30. PECULIARIDAD
El Santo Sínodo, una vez declaradas las
funciones de la Jerarquía, vuelve gozosamente su espíritu hacia el estado de
los fieles cristianos llamados laicos. Cuanto se ha dicho del Pueblo de Dios,
se dirige por igual a los laicos, religiosos y clérigos; sin embargo, a los
laicos, hombres y mujeres, en razón de su
condición y misión, les corresponden ciertas
particularidades cuyos fundamentos, por las especiales circunstancias de
nuestro tiempo, hay que considerar más profundamente. Los sagrados Pastores
conocen muy bien la importancia de la contribución de los laicos al bien de
toda la Iglesia. Pues saben que ellos no fueron constituidos por Cristo para
asumir por sí solos toda la misión salvífica de la Iglesia para con el mundo,
sino que su excelsa función es apacentar de tal modo a los fieles y de tal
manera reconocer sus servicios y carismas, que todos, a su modo, cooperen
unánimemente a la obra común. Es necesario, por tanto, que todos
"abrazados a la verdad, en todo crezcamos en caridad, llegándonos a Aquel
que es nuestra cabeza, Cristo, de quien todo el cuerpo, trabado y unido por
todos los ligamentos que lo unen y nutren para la operación propia de cada
miembro, crece y se perfecciona en la caridad" (Ef. 4, 15-16).

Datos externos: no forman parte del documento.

Column: 12864_2018_4776_MOESM5_ESM.xlsx-Additional_file_5-Symbol
Caption: compared the gene expression profiles between the fat and lean chicken lines. We found **5**  Table S4. DEGs identified in liver of E17 embryos between the fat and lean lines. (XLSX 138 kb)
Genes (834): ARPC5 RPL15 NHERF1 IL22RA1 HERPUD1 PM20D2 FAM76B PARK7 SNAI2 SSBP1 BHMT TADA1 MTRR TPT1 THOC5 KLHL8 SMC2 AR UNKL ACOD1 DGCR8 CNTF ANKIB1 GNL3 HSDL1 KIF26A SLC12A9 MGST1 CERCAM RCHY1 DCTD PTPRR NADSYN1 HDDC2 SGCB DDX27 SLC38A4 HAL PTPN2 COXFA4 DOP1A HTRA3 SDR42E1 ADAT2 RAB5C RFXANK MED16 DUS2 GFRA2 B3GLCT MDH2 ELOC GLCE ADI1 PTPRK ACADSB SNAPC5 SUCLG2 UBE2D2 RABEPK NUDC KLHDC3 VMA12 ANXA8 NDUFA9 LCLAT1 SERPINA9 XPO5 ZC3H12C SMAD7 USP16 LARS1 DHX30 WDR91 COPB2 ZMPSTE24 CD59 MORC3 IRF6 ALDH7A1 HAUS2 COPG1 SWI5 EPB41L3 CCDC47 MLLT10 ACADL RCN1 CYP3A4 TFG LIPC TP53I3 ERGIC3 PHKG1 TRAPPC2L WDR5 HERC1 MPP4 GRK2 AP3S1 FGF19 INSIG1 SLC4A10 PHPT1 PDRG1 TPI1 TFRC TBC1D8 CDC5L EMILIN2 REV3L SBNO1 SENP6 STX2 CASP6 RNF34 RHOC SERPINA3 C1QB HIGD2A ARL8A WDR1 SMARCA5 ACSS1 MFN2 WDR76 IRAK4 CCNG1 TXNDC5 SINHCAF ZC3H14 TMEM243 GTPBP8 MARK1 WASHC1 NDC1 ACE2 LRPAP1 MRPL51 BPI PARVB ENTPD6 CHCHD4 C1QC HMGCL SRSF7 PEX6 MRPS11 TTC14 GMPPB SUDS3 TTF2 PALLD TMEM165 RFFL GTF3A CAT PLCH2 PPP2R2A KANK1 VDAC1 MDM2 UBE4B TTC1 DOCK10 SOCS3 RPP14 FAM20C GLYR1 TMEM98 FAM234B KBTBD4 ICMT LDHB CCDC127 STK26 SALL1 HDAC1 APOA5 TMEM106B ALG13 GANC GRAMD1C COMMD7 DEGS1 LONP1 AIF1L ACBD7 CRLS1 CDADC1 POFUT2 LARS2 HDAC7 MCM2 GNB5 TCF21 NR5A2 MRPS31 ACTC1 TMEM79 MKI67 RILPL2 IRF1 TTC6 SEC31B CHMP7 ARF1 PYGB CHUK BTG1 RBP5 CYP1A1 SMDT1 PDP2 ASH2L DCAF13 CLC RXRA ZNF207 MCL1 SACK1H MRPL33 ECHDC1 ADGRG1 PIN4 TIMM23 YY1 TPP1 GTF2A1 AURKAIP1 HEPH MFSD11 CAB39 MYO1B CD4 PPIL4 NTAN1 ELF1 NUS1 SEC61G PUM1 HS6ST1 COL4A2 UPB1 RELL1 RPS2 EIF4E2 FABP2 ARL6IP4 RPN1 BDH1 BHLHE40 NAT10 CLINT1 ADCY9 UXS1 RNPEP SLC17A9 ACSF2 DYNC1LI1 TRERF1 CP STX7 TMC5 KMT5B CEP78 SLC17A5 SNRPF ADAT1 CCS FAM20B SELENOK CHIA RRAD BAG3 RANBP3L NRDC CHAC1 ATP2C1 COPS4 CDCA3 ESS2 RPS4X PLEKHM2 ATF4 IFT52 MRPL20 EXOC3 RLF HYCC1 TTLL5 GPI RPS27A NCOA7 CHCHD3 CLP1 RPUSD4 CTNNBL1 SELENOP FGB IWS1 RAI14 EYA3 WASF1 MT3 KIAA2013 RRAS2 ERLIN2 CRYZ PDCD5 SERPINA10 ADGRL2 BPGM DNAJA3 KCNK1 LSM4 ZDHHC6 SDC1 BTBD1 AS3MT LRRC40 MNT AGAP3 ABCB1 BMS1 DNAJA1 UAP1 IARS1 SLCO2A1 HSPA9 NCOA4 MTMR9 GLCCI1 AGXT ACOX1 JMJD8 AMBP BPHL IDH3B ACSM3 BECN1 PCK1 UNC93A NKTR CD55 CPOX ITGB2 CCDC80 SCFD1 PDIA6 EPB42 VIPAS39 YBX1 HSD17B12 ING1 NTAQ1 QPCT ACSM5 CREG1 PHTF1 SORL1 PIK3AP1 GLO1 PARN RETSAT SLC25A3 HSP90B1 AGPAT4 GNS PDCD2 CRYL1 YARS2 LYVE1 SIRT5 USP14 BCCIP GYS2 HIGD1A FAM149A SPDL1 CLCN5 EMC3 NEB PTPRF TRDMT1 MRPS21 GPBP1 NAXD ITPRIPL2 COPG2 CDA MOV10 TOP1MT GPX4 DLD UBXN4 ASNS SIKE1 HNRNPA2B1 CADPS2 TMEM41A HMGB1 AMDHD1 TTC36 MYLIP EXT1 RNF146 RASA1 AK2 STUB1 TM4SF4 LPL CFH MTDH GNPAT KIAA1958 ADRA1B XPNPEP3 MTFR1L CROT TNFRSF1B ZRANB2 ABCA8 WDFY3 UNC50 YIPF5 PIP5K1B TMCO6 HYKK PHF20 KPNA1 DTX3L NEK1 PFDN1 ZNF608 IYD PAH RNF215 CTNND2 ALG1 CTSB AVEN REV1 ACTB SLC25A32 APOO CHCHD2 ERG28 WASHC3 PSMA5 HYAL1 TMEM11 FZD3 ANKRD9 VPS26A HADHB MTA1 ZFPM2 KLF15 CFI MRPL21 STBD1 FDXR TK2 PRELID3B CHEK2 RACGAP1 MYH11 IL1B TUBGCP4 HHEX JAK1 ADD1 ACTR6 CIAPIN1 PPA1 IFI30 GNPTG NUDT16L1 GALNT12 RPS13 CNOT7 ESCO2 PSMC1 GORASP1 RNPS1 NUP107 RABGAP1L TOMM22 EMG1 MEAF6 PRKAB1 CD38 AKR1D1 EED TOMM6 NOC4L KNSTRN GPRC5C IL1R2 PLEKHG5 SLC27A2 CPT1A MRPL53 NIPSNAP3A RAB5A SAP30BP RELB NAA15 BST1 SAP18 GMNN TM9SF2 HERC2 FUNDC2 PIGG PNRC2 HYOU1 LPCAT3 ODC1 LNPK SNAPC4 ZC3H13 PRNP SEC24D DSE PABIR1 SLC35E3 PML GYG1 MGP FNBP4 PTGES2 FLCN RPS25 CADM1 UTP15 MYBPC3 ADM CSTA ACSBG2 CPSF4 UROD GK AFTPH SPRED1 NIFK ADSL TNNC1 ALDH3A2 SFXN2 REEP6 LUM PUS7 EGLN3 MRGBP AEN MED9 MTHFS LLPH CIAO2A SCARB2 DKK3 MT4 ARNT ZDHHC9 OAZ1 TAF4 PRXL2C NUP43 FANCL HSP90AA1 ZYG11B ALG14 DDOST ZNFX1 NSUN4 PIBF1 NUBPL NUB1 ADH5 IFI27L2 XRN2 PRIMPOL CNOT1 ILK BAP1 MTBP RNF128 CCDC86 SPCS3 SEMA4B SCD5 AP3D1 ISG20L2 PRMT3 SDF2L1 ANKRD49 CUTC CASP2 ZRANB1 DENND1B ODF2 AVL9 ESCO1 NDUFA5 BTG2 ZNF777 TXNDC17 NFS1 MATK BNIP3L HNRNPAB SMCHD1 LGI2 ITSN2 FBF1 VPS33A AFG2A NSA2 AREL1 SMARCAL1 INTS10 SERPINA1 RPL10A POLR2D BDH2 NUBP1 ALDH5A1 ABCD4 HBZ THRSP ADGRA2 RFT1 PCYT2 SNIP1 TMEM200B C1QA NDUFA7 MYO1C UBE2E2 TNS1 MPC2 SEPSECS CBFB GNPTAB SAMHD1 TP53INP1 PIK3IP1 RNF114 ENAH CWC25 TMEM150C RPAP1 WTAP SPDYA RPL24 KDR RNF103 EME2 FZD2 CDIP1 RHOB PRPS2 SLC28A2 ELOVL5 KYAT1 FGA PBX3 NDUFB1 ABAT ASPA RSU1 PRADC1 FOS MAP1LC3A SEC11C STK17B RABEP1 HNRNPK ALDH9A1 TXNDC12 NGLY1 SHROOM3 IVD DNAJC10 DNAJC14 LSM14A ZDHHC2 FABP1 PIK3CB TPRG1L EIF4A3 MRPS10 LPAR4 ARL2BP MRPS26 SDCBP PLRG1 GCNT7 SNAPC3 TAF15 RASD1 SIRT4 KLHDC4 FCF1 QPCTL CYB5B ST7 VAT1 UBE2V2 EREG PIMREG E4F1 IQGAP1 KDM4C AP5M1 DDX3X C1QBP GNAI1 ABCC5 CENPL RPS15 HEBP2 LIPA ATOX1 ABHD13 PSMG3 F10 RAB28 PPIH DIP2B CDKN1B DDI2 IMPACT MRPL34 FAM168A TJP1 DNAJA2 SELENBP1 SLC49A4 MKRN1 MTERF3 RBM22 GLUL CAMSAP2 MRPL15 SERPINB10 GAK TRUB2 DDX19B TMBIM1 HELZ ZFP1 LAMTOR3 RHOT1 HDAC8 UFM1 NDUFAF1 CLDN3 TANK POLR3F CRNKL1 ACP6 A2M METTL9 GSTT1 NANP ADAM17 ATRN TMT1A CETP SGK1 CSRP2 CASP9 METTL2A ARIH1 RCAN3 SRGN DPH3 CD83 CDC37L1 HSD11B1L CLEC16A SOD1 TAF1 CCNE1 EEF1A2 QRSL1 SYNCRIP STK39 STAU1 TBCC GLRX2 NOL8 APIP CYP2C18 PHB2 HSP90AB1 MRPL2 RNASEL LAP3 AKAP1 GEMIN6 UQCRC1 PSAT1 SDR16C5 FXN ZEB1 BLVRA CBY2 SEC22A MYL2 SLC30A6 TRIAP1 ATP6AP2 PICK1 SF3B4 AGXT2 CXCL8 DCTN4 NOLC1 OLFM3 RYK SUPT5H TMED10 RRP1B ABCC1 PIGT RNF126 KXD1 NUP50 RER1 SHPK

31. QUE SE ENTIENDE POR LAICOS
Por el nombre de laicos se entiende aquí todos
los fieles cristianos, a excepción de los miembros que han recibido un orden
sagrado y los que viven en estado religioso reconocido por la Iglesia, es
decir, los fieles cristianos que, por estar incorporados a Cristo mediante el
bautismo, constituidos en Pueblo de Dios y hechos partícipes a su manera de la
función sacerdotal, profética y real de Jesucristo, ejercen, según sus
posibilidades, la misión de todo el pueblo cristiano en la Iglesia y en el
mundo.
El carácter secular es propio y peculiar de
los laicos. Los que recibieron el orden sagrado, aunque algunas veces pueden
ocuparse de asuntos seculares, incluso ejerciendo una profesión secular, están
ordenados principal y directamente al sagrado ministerio, por razón de su
vocación particular, en tanto que los religiosos, por su estado, dan un
preclaro y eximio testimonio de que el mundo no puede ser transformado ni
ofrecido a Dios sin el espíritu de las bienaventuranzas. A los laicos pertenece
por propia vocación buscar el reino de Dios tratando y ordenando, según Dios,
los asuntos temporales. Viven en el siglo, es decir, en todas y cada una de las
actividades y profesiones, así como en las condiciones ordinarias de la vida
familiar y social con las que su existencia está como entretejida. Allí están
llamados por Dios a cumplir su propio cometido, guiándose por el espíritu
evangélico, de modo que, igual que la levadura, contribuyan desde dentro a la
santificación del mundo y de este modo descubran a Cristo a los demás,
brillando, ante todo, con el testimonio de su vida, con su fe, su esperanza y
caridad. A ellos, muy en especial, corresponde iluminar y organizar todos los
asuntos temporales a los que están estrechamente vinculados, de tal manera, que
se realicen continuamente según el espíritu de Jesucristo y se desarrollen y
sean para la gloria del Creador y Redentor.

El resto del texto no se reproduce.